Updated with confirmation
Meg Whitman, the former eBay chief executive who lost her bid to become governor of California last fall, will be joining top-tier venture firm Kleiner Perkins Caufield & Byers as a part-time adviser, according to a report in Fortune.
The article cites “sources closer to [Whitman] and the venerable Silicon Valley firm.” Whitman wouldn’t comment on the story for fortune, and I’ve also emailed a Kleiner spokesperson for confirmation. (I’ll update if I hear back.)
On one level, the idea has a certain logic to it. Kleiner recently lured another non-VC to the firm, Morgan Stanley analyst Mary Meeker, and partner Bing Gordon said Kleiner is building up its staff for a coming tech boom. Whitman, whose campaign was built around her record at eBay, has been gradually returning to the tech world, having joined the boards of Zipcar and HP.
On the other hand, I’m mostly just scratching my head over the rumor. Fortune says Whitman’s job will include coaching startups, and despite her experience and celebrity, Whitman seems like a strange choice for that job. As far as I can tell, the closest thing she has to startup experience is her time at eBay, but even then she joined three years after the company was founded, when it already had 30 employees. That’s tiny compared to what the company’s size now, but it wasn’t exactly a super-early startup. She has also worked at large companies like Procter & Gamble and Hasbro. Now, Kleiner may want Whitman to guide companies as they mature and to introduce them to larger partners/acquirers, but it still feels a little off that her most relevant Web startup experience came more than a decade ago.
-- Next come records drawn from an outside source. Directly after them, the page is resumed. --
2-Oxocarboxylic acid metabolism - Corynebacterium sphenisci
KEGG pathway csph01210
Organism: Corynebacterium sphenisci (Prokaryotes > Bacteria > Actinomycetota > Corynebacterium)
Class: Pathway map

Valine/isoleucine biosynthesis, pyruvate => valine / 2-oxobutanoate => isoleucine (module M00019, complete in this genome):
Step 1: Pyruvate => (S)-2-Acetolactate. (S)-2-Acetolactate + CO2 <=> 2 Pyruvate (R00226, EC 2.2.1.6). Catalysed by acetolactate synthase I/II/III large subunit: CSPHI_04595, CSPHI_08105; acetolactate synthase I/III small subunit: CSPHI_04600.
Step 2: (S)-2-Acetolactate <=> 3-Hydroxy-3-methyl-2-oxobutanoic acid (R05071, EC 1.1.1.86). Catalysed by ketol-acid reductoisomerase: CSPHI_04605.
Step 3: 3-Hydroxy-3-methyl-2-oxobutanoic acid => (R)-2,3-Dihydroxy-3-methylbutanoate. (R)-2,3-Dihydroxy-3-methylbutanoate + NADP+ <=> 3-Hydroxy-3-methyl-2-oxobutanoic acid + NADPH + H+ (R04440, EC 1.1.1.86). Catalysed by ketol-acid reductoisomerase: CSPHI_04605.
  Alternative to steps 2-3: (S)-2-Acetolactate => (R)-2,3-Dihydroxy-3-methylbutanoate. (R)-2,3-Dihydroxy-3-methylbutanoate + NADP+ <=> (S)-2-Acetolactate + NADPH + H+ (R04439, EC 1.1.1.86). Catalysed by ketol-acid reductoisomerase: CSPHI_04605.
Step 4: (R)-2,3-Dihydroxy-3-methylbutanoate => 3-Methyl-2-oxobutanoic acid. (R)-2,3-Dihydroxy-3-methylbutanoate <=> 3-Methyl-2-oxobutanoic acid + H2O (R04441, EC 4.2.1.9). Catalysed by dihydroxy-acid dehydratase: CSPHI_04575.
Step 5: 3-Methyl-2-oxobutanoic acid <=> L-Valine. L-Valine + 2-Oxoglutarate <=> 3-Methyl-2-oxobutanoic acid + L-Glutamate (R01214, EC 2.6.1.42). Catalysed by branched-chain amino acid aminotransferase: CSPHI_08060.
Step 6: New starting compound: 2-Oxobutanoate => (S)-2-Aceto-2-hydroxybutanoate. Pyruvate + 2-Oxobutanoate <=> (S)-2-Aceto-2-hydroxybutanoate + CO2 (R08648, EC 2.2.1.6). Catalysed by acetolactate synthase I/II/III large subunit: CSPHI_04595, CSPHI_08105; acetolactate synthase I/III small subunit: CSPHI_04600.
Step 7: (S)-2-Aceto-2-hydroxybutanoate <=> (R)-3-Hydroxy-3-methyl-2-oxopentanoate (R05069, EC 1.1.1.86). Catalysed by ketol-acid reductoisomerase: CSPHI_04605.
Step 8: (R)-3-Hydroxy-3-methyl-2-oxopentanoate => (R)-2,3-Dihydroxy-3-methylpentanoate. (R)-2,3-Dihydroxy-3-methylpentanoate + NADP+ <=> (R)-3-Hydroxy-3-methyl-2-oxopentanoate + NADPH + H+ (R05068, EC 1.1.1.86). Catalysed by ketol-acid reductoisomerase: CSPHI_04605.
Step 9: (R)-2,3-Dihydroxy-3-methylpentanoate => (S)-3-Methyl-2-oxopentanoic acid. (R)-2,3-Dihydroxy-3-methylpentanoate <=> (S)-3-Methyl-2-oxopentanoic acid + H2O (R05070, EC 4.2.1.9). Catalysed by dihydroxy-acid dehydratase: CSPHI_04575.
Step 10: (S)-3-Methyl-2-oxopentanoic acid <=> L-Isoleucine. L-Isoleucine + 2-Oxoglutarate <=> (S)-3-Methyl-2-oxopentanoic acid + L-Glutamate (R02199, EC 2.6.1.42). Catalysed by branched-chain amino acid aminotransferase: CSPHI_08060.

Citrate cycle, first carbon oxidation, oxaloacetate => 2-oxoglutarate (module M00010, complete in this genome):
Step 1: Oxaloacetate + Acetyl-CoA => Citrate. Citrate + CoA <=> Acetyl-CoA + H2O + Oxaloacetate (R00351, EC 2.3.3.1). Catalysed by citrate synthase: CSPHI_09800.
Step 2: Citrate => Isocitrate. Citrate <=> cis-Aconitate + H2O (R01325, EC 4.2.1.3). Catalysed by aconitate hydratase A / 2-methylisocitrate dehydratase: acnA (CSPHI_06515). Then: Isocitrate <=> cis-Aconitate + H2O (R01900, EC 4.2.1.3). Catalysed by aconitate hydratase A / 2-methylisocitrate dehydratase: acnA. Alternatively: Citrate <=> Isocitrate (R01324, EC 4.2.1.3). Catalysed by aconitate hydratase A / 2-methylisocitrate dehydratase: acnA.
Step 3: Isocitrate => 2-Oxoglutarate. Isocitrate + NADP+ <=> Oxalosuccinate + NADPH + H+ (R01899, EC 1.1.1.42). Catalysed by isocitrate dehydrogenase: CSPHI_02345. Then: Oxalosuccinate <=> 2-Oxoglutarate + CO2 (R00268, EC 1.1.1.42). Catalysed by isocitrate dehydrogenase: CSPHI_02345. Alternatively: Isocitrate + NADP+ <=> 2-Oxoglutarate + CO2 + NADPH + H+ (R00267, EC 1.1.1.42). Catalysed by isocitrate dehydrogenase: CSPHI_02345.

Ornithine biosynthesis, glutamate => ornithine (module M00028, complete in this genome):
Step 1: L-Glutamate => N-Acetyl-L-glutamate. Acetyl-CoA + L-Glutamate <=> CoA + N-Acetyl-L-glutamate (R00259, EC 2.3.1.1). Catalysed by glutamate N-acetyltransferase / amino-acid N-acetyltransferase: CSPHI_07170; N-acetylglutamate synthase: CSPHI_10975.
Step 2: N-Acetyl-L-glutamate => N-Acetyl-L-glutamate 5-phosphate. ATP + N-Acetyl-L-glutamate <=> ADP + N-Acetyl-L-glutamate 5-phosphate (R02649, EC 2.7.2.8). Catalysed by acetylglutamate kinase: CSPHI_07165.
Step 3: N-Acetyl-L-glutamate 5-phosphate => N-Acetyl-L-glutamate 5-semialdehyde. N-Acetyl-L-glutamate 5-semialdehyde + Orthophosphate + NADP+ <=> N-Acetyl-L-glutamate 5-phosphate + NADPH + H+ (R03443, EC 1.2.1.38). Catalysed by N-acetyl-gamma-glutamyl-phosphate reductase: CSPHI_07175.
Step 4: N-Acetyl-L-glutamate 5-semialdehyde => N-Acetylornithine. N-Acetylornithine + 2-Oxoglutarate <=> N-Acetyl-L-glutamate 5-semialdehyde + L-Glutamate (R02283, EC 2.6.1.11). Catalysed by acetylornithine/N-succinyldiaminopimelate aminotransferase: argD (CSPHI_07160).
Step 5: N-Acetylornithine => L-Ornithine. N-Acetylornithine + L-Glutamate <=> L-Ornithine + N-Acetyl-L-glutamate (R02282, EC 2.3.1.35). Catalysed by glutamate N-acetyltransferase / amino-acid N-acetyltransferase: CSPHI_07170.

Leucine biosynthesis, 2-oxoisovalerate => 2-oxoisocaproate (module M00432, partly present):
Step 1: 3-Methyl-2-oxobutanoic acid + Acetyl-CoA => alpha-Isopropylmalate. alpha-Isopropylmalate + CoA <=> Acetyl-CoA + 3-Methyl-2-oxobutanoic acid + H2O (R01213, EC 2.3.3.13). Catalysed by 2-isopropylmalate synthase: CSPHI_00635.
Step 2: alpha-Isopropylmalate => (2R,3S)-3-Isopropylmalate. alpha-Isopropylmalate <=> 2-Isopropylmaleate + H2O (R03968, EC 4.2.1.33). Catalysed by 3-isopropylmalate/(R)-2-methylmalate dehydratase small subunit: CSPHI_04765. Then: (2R,3S)-3-Isopropylmalate <=> 2-Isopropylmaleate + H2O (R04001, EC 4.2.1.33). Catalysed by 3-isopropylmalate/(R)-2-methylmalate dehydratase small subunit: CSPHI_04765.
Step 3: (2R,3S)-3-Isopropylmalate => 4-Methyl-2-oxopentanoate. (2R,3S)-3-Isopropylmalate + NAD+ <=> (2S)-2-Isopropyl-3-oxosuccinate + NADH + H+ (R04426, EC 1.1.1.85). Catalysed by 3-isopropylmalate dehydrogenase: CSPHI_04640. Then: 4-Methyl-2-oxopentanoate + CO2 <=> (2S)-2-Isopropyl-3-oxosuccinate (R01652). Non-enzymatic.

Further reactions:
  (R)-2-Methylmalate => 2-Methylmaleate. (R)-2-Methylmalate <=> 2-Methylmaleate + H2O (R03896, EC 4.2.1.35). Catalysed by 3-isopropylmalate/(R)-2-methylmalate dehydratase small subunit: CSPHI_04765.
  2-Methylmaleate => D-erythro-3-Methylmalate. 2-Methylmaleate + H2O <=> D-erythro-3-Methylmalate (R03898, EC 4.2.1.35). Catalysed by 3-isopropylmalate/(R)-2-methylmalate dehydratase small subunit: CSPHI_04765.
  D-erythro-3-Methylmalate => 2-Oxobutanoate. 2-Oxobutanoate + CO2 + NADH + H+ <=> D-erythro-3-Methylmalate + NAD+ (R00994, EC 1.1.1.85). Catalysed by 3-isopropylmalate dehydrogenase: CSPHI_04640.
  L-Aspartate => 4-Phospho-L-aspartate. ATP + L-Aspartate <=> ADP + 4-Phospho-L-aspartate (R00480, EC 2.7.2.4). Catalysed by aspartate kinase: CSPHI_00645.
  4-Phospho-L-aspartate => L-Aspartate 4-semialdehyde. L-Aspartate 4-semialdehyde + Orthophosphate + NADP+ <=> 4-Phospho-L-aspartate + NADPH + H+ (R02291, EC 1.2.1.11). Catalysed by aspartate-semialdehyde dehydrogenase: CSPHI_00650.
  2-Oxoglutarate <=> L-Glutamate. L-Alanine + 2-Oxoglutarate <=> Pyruvate + L-Glutamate (R00258, EC 2.6.1.2). Catalysed by alanine-synthesizing transaminase: CSPHI_11395.
  2-Oxoglutarate => Succinyl-CoA. 2-Oxoglutarate + CoA + NAD+ <=> Succinyl-CoA + CO2 + NADH + H+ (R08549, EC 1.2.1.105). Catalysed by dihydrolipoyl dehydrogenase: CSPHI_00975; multifunctional 2-oxoglutarate metabolism enzyme: kgd (CSPHI_04070).
  2-Oxoadipate => Glutaryl-CoA. 2-Oxoadipate + CoA + NAD+ <=> Glutaryl-CoA + CO2 + NADH + H+ (R01933, EC 1.2.1.-). Catalysed by dihydrolipoyl dehydrogenase: CSPHI_00975.
  Pyruvate => Acetyl-CoA. Pyruvate + CoA + NAD+ <=> Acetyl-CoA + CO2 + NADH + H+ (R00209, EC 1.2.1.104). Catalysed by dihydrolipoyl dehydrogenase: CSPHI_00975; pyruvate dehydrogenase E2 component (dihydrolipoyllysine-residue acetyltransferase): CSPHI_08070.
  3-Methyl-2-oxobutanoic acid => 2-Methylpropanoyl-CoA. 3-Methyl-2-oxobutanoic acid + CoA + NAD+ <=> 2-Methylpropanoyl-CoA + CO2 + NADH + H+ (R01210, EC 1.2.1.25). Catalysed by dihydrolipoyl dehydrogenase: CSPHI_00975.
  2-Oxobutanoate <=> (S)-2-Aminobutanoate. (S)-2-Aminobutanoate + 2-Oxoglutarate <=> 2-Oxobutanoate + L-Glutamate (R10991, EC 2.6.1.42). Catalysed by branched-chain amino acid aminotransferase: CSPHI_08060.
  (S)-3-Methyl-2-oxopentanoic acid => (S)-2-Methylbutanoyl-CoA. (S)-3-Methyl-2-oxopentanoic acid + CoA + NAD+ <=> (S)-2-Methylbutanoyl-CoA + CO2 + NADH + H+ (R03171, EC 1.2.1.25). Catalysed by dihydrolipoyl dehydrogenase: CSPHI_00975.
  alpha-Isopropylmalate => (2R,3S)-3-Isopropylmalate. (2R,3S)-3-Isopropylmalate <=> alpha-Isopropylmalate (R10170, EC 4.2.1.33). Catalysed by 3-isopropylmalate/(R)-2-methylmalate dehydratase small subunit: CSPHI_04765.
  (2R,3S)-3-Isopropylmalate => 4-Methyl-2-oxopentanoate. (2R,3S)-3-Isopropylmalate + NAD+ <=> 4-Methyl-2-oxopentanoate + CO2 + NADH + H+ (R10052, EC 1.1.1.85). Catalysed by 3-isopropylmalate dehydrogenase: CSPHI_04640.
  4-Methyl-2-oxopentanoate <=> L-Leucine. L-Leucine + 2-Oxoglutarate <=> 4-Methyl-2-oxopentanoate + L-Glutamate (R01090, EC 2.6.1.42). Catalysed by branched-chain amino acid aminotransferase: CSPHI_08060.
  4-Methyl-2-oxopentanoate => 3-Methylbutanoyl-CoA. 4-Methyl-2-oxopentanoate + CoA + NAD+ <=> 3-Methylbutanoyl-CoA + CO2 + NADH + H+ (R01651, EC 1.2.1.25). Catalysed by dihydrolipoyl dehydrogenase: CSPHI_00975.
  Links 2-Oxo-5-methylthiopentanoic acid and Homomethionine. 2-Oxo-5-methylthiopentanoic acid + L-Amino acid <=> Homomethionine + 2-Oxo acid (R08622, EC 2.6.1.-). Catalysed by branched-chain amino acid aminotransferase: CSPHI_08060.
  Links 2-Oxo-6-methylthiohexanoic acid and Dihomomethionine. 2-Oxo-6-methylthiohexanoic acid + L-Amino acid <=> Dihomomethionine + 2-Oxo acid (R08626, EC 2.6.1.-). Catalysed by branched-chain amino acid aminotransferase: CSPHI_08060.

Modules complete in this genome:
  Valine/isoleucine biosynthesis, pyruvate => valine / 2-oxobutanoate => isoleucine (M00019)
  Ornithine biosynthesis, glutamate => ornithine (M00028)
  Citrate cycle, first carbon oxidation, oxaloacetate => 2-oxoglutarate (M00010)
  Citrate cycle, second carbon oxidation, 2-oxoglutarate => oxaloacetate (M00011)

Whitman is an odd match for Kleiner in another way. Doerr is a prominent donor to the Democratic Party and has ties to President Barack Obama, having been appointed to Obama’s economic advisory commission and also hosting Obama’s recent dinner with tech industry leaders. Whitman, meanwhile, ran as a Republican and had the support of Obama’s 2008 opponent John McCain. Not that politics should affect Kleiner’s hiring decisions, but it just adds to my sense that it’s an odd move.
Update: A Kleiner spokesperson just sent me a message confirming the news. The press release includes the following statement from Kleiner partner Ted Schlein:
Meg helped build eBay into one of the leading players in online commerce. Her experience and strategic advice will be invaluable to entrepreneurs who are rapidly changing the way business is done.